There’s a scene towards the end of the third novel when both women, now mothers, are at dinner with their extended families — including members the thuggish Solara clan, who serve as the series’ complicated villains. The families begin comparing the women’s careers, their intrinsic intelligence. In their efforts to demonstrate how the two women have transcended the petty rivalries of the neighborhood, of course, the families drag them right back in.
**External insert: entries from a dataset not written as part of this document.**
244. _R223_RXN_Tala
   Octanoate (n-C8:0) + ATP + CoA ⇌ Octanoyl-CoA (n-C8:0CoA) + AMP + Diphosphate  (cytosol)
   Genes: G-113 or G-14690 or YER015W

245. _RXN_13613_Tala
   Octanoyl-CoA (n-C8:0CoA) + Malonyl-[acyl-carrier protein] + PROTON cy → 3-Oxodecanoyl-[acyl-carrier protein] + CO2 + CoA  (cytosol)
   Genes: G-15305

246. _RXN_9527_Tala
   Octanoyl-ACP (n-C8:0ACP) + Malonyl-[acyl-carrier protein] + PROTON cy ⇌ 3-Oxodecanoyl-[acyl-carrier protein] + CO2 + Acyl carrier protein  (cytosol)
   Genes: AT5G46290 or G185E-6762 or EG10274

247. _RXN_9528_Tala
   3-Oxodecanoyl-[acyl-carrier protein] + NADPH + PROTON cy ⇌ (R)-3-Hydroxydecanoyl-[acyl-carrier protein] + NADP+  (cytosol)
   Genes: AT1G24360 or G185E-6762 or HS03575 or HS07256

248. _RXN_9655_Tala
   (R)-3-Hydroxydecanoyl-[acyl-carrier protein] ⇌ Trans-Dec-2-enoyl-[acyl-carrier protein] + H2O  (cytosol)
   Genes: G185E-6762 or G-44021 or G66-33210 or EG11284 or EG10273

249. _53314_RXN_Tala
   Trans-Dec-2-enoyl-[acyl-carrier protein] ⇌ Cis-delta-3-decenoyl-ACPs  (cytosol)
   Genes: G-44020 or G-44021 or HP0773 or EG10273

250. _RXN0_2141_Tala
   Cis-delta-3-decenoyl-ACPs + Malonyl-[acyl-carrier protein] + PROTON cy ⇌ a (5Z)-3-oxo-dodec-5-enoyl-[acp] + Acyl carrier protein + CO2  (cytosol)
   Genes: G-44022 or HP0558 or EG10274

251. _RXN_11474_Tala
   Malonyl-[acp] methyl ester + Malonyl-[acyl-carrier protein] + PROTON cy ⇌ 3-Ketoglutaryl-[acp] methyl ester + CO2 + Acyl carrier protein  (cytosol)

252. _RXN_11476_Tala
   3-Ketoglutaryl-[acp] methyl ester + NADPH + PROTON cy ⇌ 3-Hydroxyglutaryl-[acyl-carrier protein] methyl ester + NADP+  (cytosol)
   Genes: EG11318

253. _RXN_11477_Tala
   3-Hydroxyglutaryl-[acyl-carrier protein] methyl ester ⇌ Enoylglutaryl-[acyl-carrier protein] methyl ester + H2O  (cytosol)
   Genes: EG11284

254. _RXN_11478_Tala
   Enoylglutaryl-[acyl-carrier protein] methyl ester + NADH + PROTON cy ⇌ Glutaryl-[acyl-carrier protein] methyl ester + NAD+  (cytosol)
   Genes: EG11528

255. _RXN_11479_Tala
   Glutaryl-[acyl-carrier protein] methyl ester + Malonyl-[acyl-carrier protein] + PROTON cy ⇌ 3-Ketopimeloyl-[acp] methyl ester + CO2 + Acyl carrier protein  (cytosol)
   Genes: EG10274

256. _RXN_11480_Tala
   3-Ketopimeloyl-[acp] methyl ester + NADPH + PROTON cy ⇌ 3-Hydroxypimeloyl-[acyl-carrier protein] methyl ester + NADP+  (cytosol)
   Genes: EG11318

257. _RXN_11481_Tala
   3-Hydroxypimeloyl-[acyl-carrier protein] methyl ester ⇌ Enoylpimeloyl-[acyl-carrier protein] methyl ester + H2O  (cytosol)
   Genes: EG11284

258. _RXN_11482_Tala
   Enoylpimeloyl-[acyl-carrier protein] methyl ester + NADH + PROTON cy ⇌ Pimeloyl-[acyl-carrier protein] methyl ester + NAD+  (cytosol)
   Genes: EG11528

259. _RXN_11483_Tala
   Pimeloyl-[acyl-carrier protein] methyl ester + H2O ⇌ Pimeloyl-[acyl-carrier protein] + Methanol + PROTON cy  (cytosol)
   Genes: G-58840 or G-15494 or G-15495 or G-17965 or HP0287 or EG10122

260. _METHANOL_DEHYDROGENASE_RXN_Tala
   Methanol + NAD+ → PROTON cy + Formaldehyde + NADH  (cytosol)
   Genes: G-12006 or G18NG-12424 or G3O-32155

261. _RXN_2881_Tala
   Formaldehyde + 5,6,7,8-Tetrahydrofolate → 5,10-Methylenetetrahydrofolate + H2O  (cytosol)

262. _3_CH3_2_OXOBUTANOATE_OH_CH3_XFER_RXN_Tala
   3-Methyl-2-oxobutanoate + 5,10-Methylenetetrahydrofolate + H2O ⇌ 2-Dehydropantoate + 5,6,7,8-Tetrahydrofolate  (cytosol)
   Genes: AT2G46110 or AT3G61530 or YBR176W or EG11675

263. _2_DEHYDROPANTOATE_REDUCT_RXN_Tala
   PROTON cy + 2-Dehydropantoate + NADPH ⇌ (R)-Pantoate + NADP+  (cytosol)
   Genes: G-16015 or EG10495 or G6239
40. Myristoyl-lipoteichoic acid synthesis n=24 unlinked D-alanine substituted (TECA3S140)
   24 D-alanine + 24 ATP + Myristoyllipoteichoic acid (n=24), linked, unsubstituted -> 24 AMP + 24 H2O + Myristoyllipoteichoic acid (n=24), linked, D-alanine substituted + 24 Diphosphate  (cytosol)
   Genes: SPAR124_RS13460
   MetaNetX MNXR94336

41. Palmitoyl-lipoteichoic acid synthesis n=24 unlinked D-alanine substituted (TECA3S160)
   24 D-alanine + 24 ATP + Palmitoyllipoteichoic acid (n=24), linked, unsubstituted -> 24 AMP + 24 H2O + Palmitoyllipoteichoic acid (n=24), linked, D-alanine substituted + 24 Diphosphate  (cytosol)
   Genes: SPAR124_RS13460
   MetaNetX MNXR28773

42. Anteisopentadecanoyl-lipoteichoic acid synthesis n=24 unlinked D-alanine substituted (TECA3SAI15)
   Anteisopentadecanoyllipoteichoic acid (n=24), linked, unsubstituted + 24 D-alanine + 24 ATP -> Anteisopentadecanoyllipoteichoic acid (n=24), linked, D-alanine substituted + 24 AMP + 24 H2O + 24 Diphosphate  (cytosol)
   Genes: SPAR124_RS13460
   MetaNetX MNXR80543

43. Isotetradecanoyl-lipoteichoic acid synthesis n=24 unlinked D-alanine substituted (TECA3SI14)
   24 D-alanine + 24 ATP + Isotetradecanoyllipoteichoic acid (n=24), linked, unsubstituted -> 24 AMP + 24 H2O + Isotetradecanoyllipoteichoic acid (n=24), linked, D-alanine substituted + 24 Diphosphate  (cytosol)
   Genes: SPAR124_RS13460
   MetaNetX MNXR28778

44. Isopentadecanoyl-lipoteichoic acid synthesis n=24 unlinked D-alanine substituted (TECA3SI15)
   24 D-alanine + 24 ATP + Isopentadecanoyllipoteichoic acid (n=24), linked, unsubstituted -> 24 AMP + 24 H2O + Isopentadecanoyllipoteichoic acid (n=24), linked, D-alanine substituted + 24 Diphosphate  (cytosol)
   Genes: SPAR124_RS13460
   MetaNetX MNXR28779

45. Isohexadecanoyl-lipoteichoic acid synthesis n=24 unlinked D-alanine substituted (TECA3SI16)
   24 D-alanine + 24 ATP + Isohexadecanoyllipoteichoic acid (n=24), linked, unsubstituted -> 24 AMP + 24 H2O + Isohexadecanoyllipoteichoic acid (n=24), linked, D-alanine substituted + 24 Diphosphate  (cytosol)
   Genes: SPAR124_RS13460
   MetaNetX MNXR28781

46. UDP-N-acetylenolpyruvoylglucosamine reductase (UAPGR), EC 1.1.1.158
   H+ + NADPH + UDP-N-acetyl-3-O-(1-carboxyvinyl)-D-glucosamine -> NADP+ + UDP-N-acetylmuramate  (cytosol)
   Genes: SPAR124_RS09410
   MetaNetX MNXR55988

47. UDP-N-acetylmuramoyl-L-alanine synthetase (UAMAS), EC 6.3.2.8
   L-alanine + ATP + UDP-N-acetylmuramate -> ADP + H+ + phosphate + UDP-N-acetylmuramoyl-L-alanine  (cytosol)
   Genes: SPAR124_RS10000
   MetaNetX MNXR55986

48. UDP-N-acetylmuramoyl-L-alanyl-D-glutamate synthetase (UAMAGS), EC 6.3.2.9
   ATP + D-Glutamate + UDP-N-acetylmuramoyl-L-alanine -> ADP + H+ + phosphate + UDP-N-acetylmuramoyl-L-alanyl-D-glutamate  (cytosol)
   Genes: SPAR124_RS06330
   MetaNetX MNXR5205

49. UDP-N-acetylmuramoyl-L-alanyl-D-glutamyl-meso-2,6-diaminopimelate synthetase (UAAGDS), EC 6.3.2.13
   meso-2,6-Diaminoheptanedioate + ATP + UDP-N-acetylmuramoyl-L-alanyl-D-glutamate -> ADP + H+ + phosphate + UDP-N-acetylmuramoyl-L-alanyl-D-gamma-glutamyl-meso-2,6-diaminopimelate  (cytosol)
   MetaNetX MNXR5186

50. UDP-N-acetylmuramoyl-L-alanyl-D-glutamyl-meso-2,6-diaminopimeloyl-D-alanyl-D-alanine synthetase (UGMDDS), EC 6.3.2.15
   D-Alanyl-D-alanine + ATP + UDP-N-acetylmuramoyl-L-alanyl-D-gamma-glutamyl-meso-2,6-diaminopimelate -> ADP + H+ + phosphate + UDP-N-acetylmuramoyl-L-alanyl-D-glutamyl-meso-2,6-diaminopimeloyl-D-alanyl-D-alanine  (cytosol)
   MetaNetX MNXR5251

51. Undecaprenyl diphosphate synthase (UDCPDPS), EC 2.5.1.31
   Farnesyl diphosphate + 8 Isopentenyl diphosphate -> 8 Diphosphate + Undecaprenyl diphosphate  (cytosol)
   Genes: SPAR124_RS04465
   MetaNetX MNXR55990

52. URFGTT, EC 2.1.1.-
   2-Octaprenyl-6-methoxy-1,4-benzoquinone + S-Adenosyl-L-methionine -> 2-Octaprenyl-3-methyl-6-methoxy-1,4-benzoquinone + S-Adenosyl-L-homocysteine + H+  (cytosol)
   Genes: 760865.3.1491_13.peg
   MetaNetX MNXR56039

Genes: SPAR124_RS13460, SPAR124_RS13475, SPAR124_RS13470, SPAR124_RS13465, 760865.3.947_5_4.peg, SPAR124_RS05450, SPAR124_RS03490, SPAR124_RS07090, SPAR124_RS04755, SPAR124_RS12565, SPAR124_RS04890, SPAR124_RS13095, 760865.3.1473_3.peg, SPAR124_RS04850, SPAR124_RS06335, SPAR124_RS06330, SPAR124_RS10000, SPAR124_RS09410, SPAR124_RS05310, SPAR124_RS04465, 760865.3.1491_13.peg
C_comes_ATCC27758 (cumbof/muODE): sulfolactate degradation III
Organism: an organism or community that the file does not name
7 reactions and 2 genes.

1. L-Aspartate:2-oxoglutarate aminotransferase, EC 2.6.1.1, 2.6.1.57, 2.6.1.27
   2-Oxoglutarate + L-Aspartate <=> L-Glutamate + Oxaloacetate  (cytosol)
   Genes: NZ_DS499516_1_95 or NZ_DS499539_1_54
   KEGG R00355; MetaNetX MNXR96079

2. L-Phenylalanine:2-oxoglutarate aminotransferase, EC 2.6.1.1, 2.6.1.57, 2.6.1.27
   2-Oxoglutarate + L-Phenylalanine <=> L-Glutamate + Phenylpyruvate  (cytosol)
   Genes: NZ_DS499516_1_95 or NZ_DS499539_1_54
   MetaNetX MNXR102631

3. L-Tyrosine:2-oxoglutarate aminotransferase, EC 2.6.1.1, 2.6.1.57, 2.6.1.27
   2-Oxoglutarate + L-Tyrosine <=> L-Glutamate + p-hydroxyphenylpyruvate  (cytosol)
   Genes: NZ_DS499516_1_95 or NZ_DS499539_1_54
   KEGG R00734; MetaNetX MNXR105000

4. L-Cysteine:2-oxoglutarate aminotransferase, EC 2.6.1.1, 2.6.1.57, 2.6.1.27
   2-Oxoglutarate + L-Cysteine <=> L-Glutamate + Mercaptopyruvate  (cytosol)
   Genes: NZ_DS499516_1_95 or NZ_DS499539_1_54
   KEGG R00895, R00896; MetaNetX MNXR96990

5. L-Cysteate:2-oxoglutarate aminotransferase, EC 2.6.1.1, 2.6.1.57, 2.6.1.27
   2-Oxoglutarate + L-Cysteate <=> L-Glutamate + 3-Sulfopyruvate  (cytosol)
   Genes: NZ_DS499516_1_95 or NZ_DS499539_1_54
   KEGG R02433; MetaNetX MNXR95161

6. 3-Sulfino-L-alanine:2-oxoglutarate aminotransferase, EC 2.6.1.1, 2.6.1.57, 2.6.1.27
   2-Oxoglutarate + 3-Sulfinoalanine <=> L-Glutamate + 3-Sulfinopyruvate  (cytosol)
   Genes: NZ_DS499516_1_95 or NZ_DS499539_1_54
   KEGG R02619; MetaNetX MNXR107620

7. L-erythro-4-Hydroxyglutamate:2-oxoglutarate aminotransferase, EC 2.6.1.1, 2.6.1.57, 2.6.1.27
   2-Oxoglutarate + (2S,4R)-2-amino-4-hydroxypentanedioate <=> L-Glutamate + (2R)-2-hydroxy-4-oxopentanedioate  (cytosol)
   Genes: NZ_DS499516_1_95 or NZ_DS499539_1_54

Genes: NZ_DS499516_1_95, NZ_DS499539_1_54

Now, when I mention my oldest friends, I’m speaking of the girlfriends I met when I was 12. None of my childhood friendships have lasted beyond cursory coffees. This is logical on one level, because such friendships are mostly about proximity and convenience, the ability to walk to each other’s homes and have sleepovers. But on the other hand, I still feel like a part of me has been torn away, the part that created elaborate Barbie games, magic worlds, and lip sync performances. The part, in essence, that gave birth to my imagination. It’s hard to explain that sense of loss — and I’ve often put myself down, or been put down, by dismissing the feeling as simple envy.
But consider Ferrante’s treatment of The Blue Fairy, Lila’s childhood book, that haunts both women for their lives. Elena realizes it’s never left her, and showed up in her own book, hidden.
Lila’s childish pages were the secret heart of my book. Anyone who wanted to know what gave it warmth and what the origin was of the strong but invisible thread that joined the sentences would have had to go back to that child’s packet, ten notebook pages, the rusty pin, the brightly colored cover, the title, and not even a signature.
When Elena tries to make amends by returning the book to Lila, Lila burns it, as if to say that by using it for her book, Elena has stolen something from her that can’t be reclaimed.
I think the girls’ primitive collaborations have been taken away from them both, and in response they steal from each other for their whole lives. They compete over men, over families, over the experience of childbirth and whether it’s painful or marvelous. Yet they need each other to fulfill the goals that each has fallen short of. It’s hard to explain how true this feels. Yet seeing Ferrante take it so seriously, with rage and anger, made me take myself and my complex feelings about my many years of forgotten and enduring friendships seriously, too.
I can’t think of a greater feminist achievement for a piece of literature.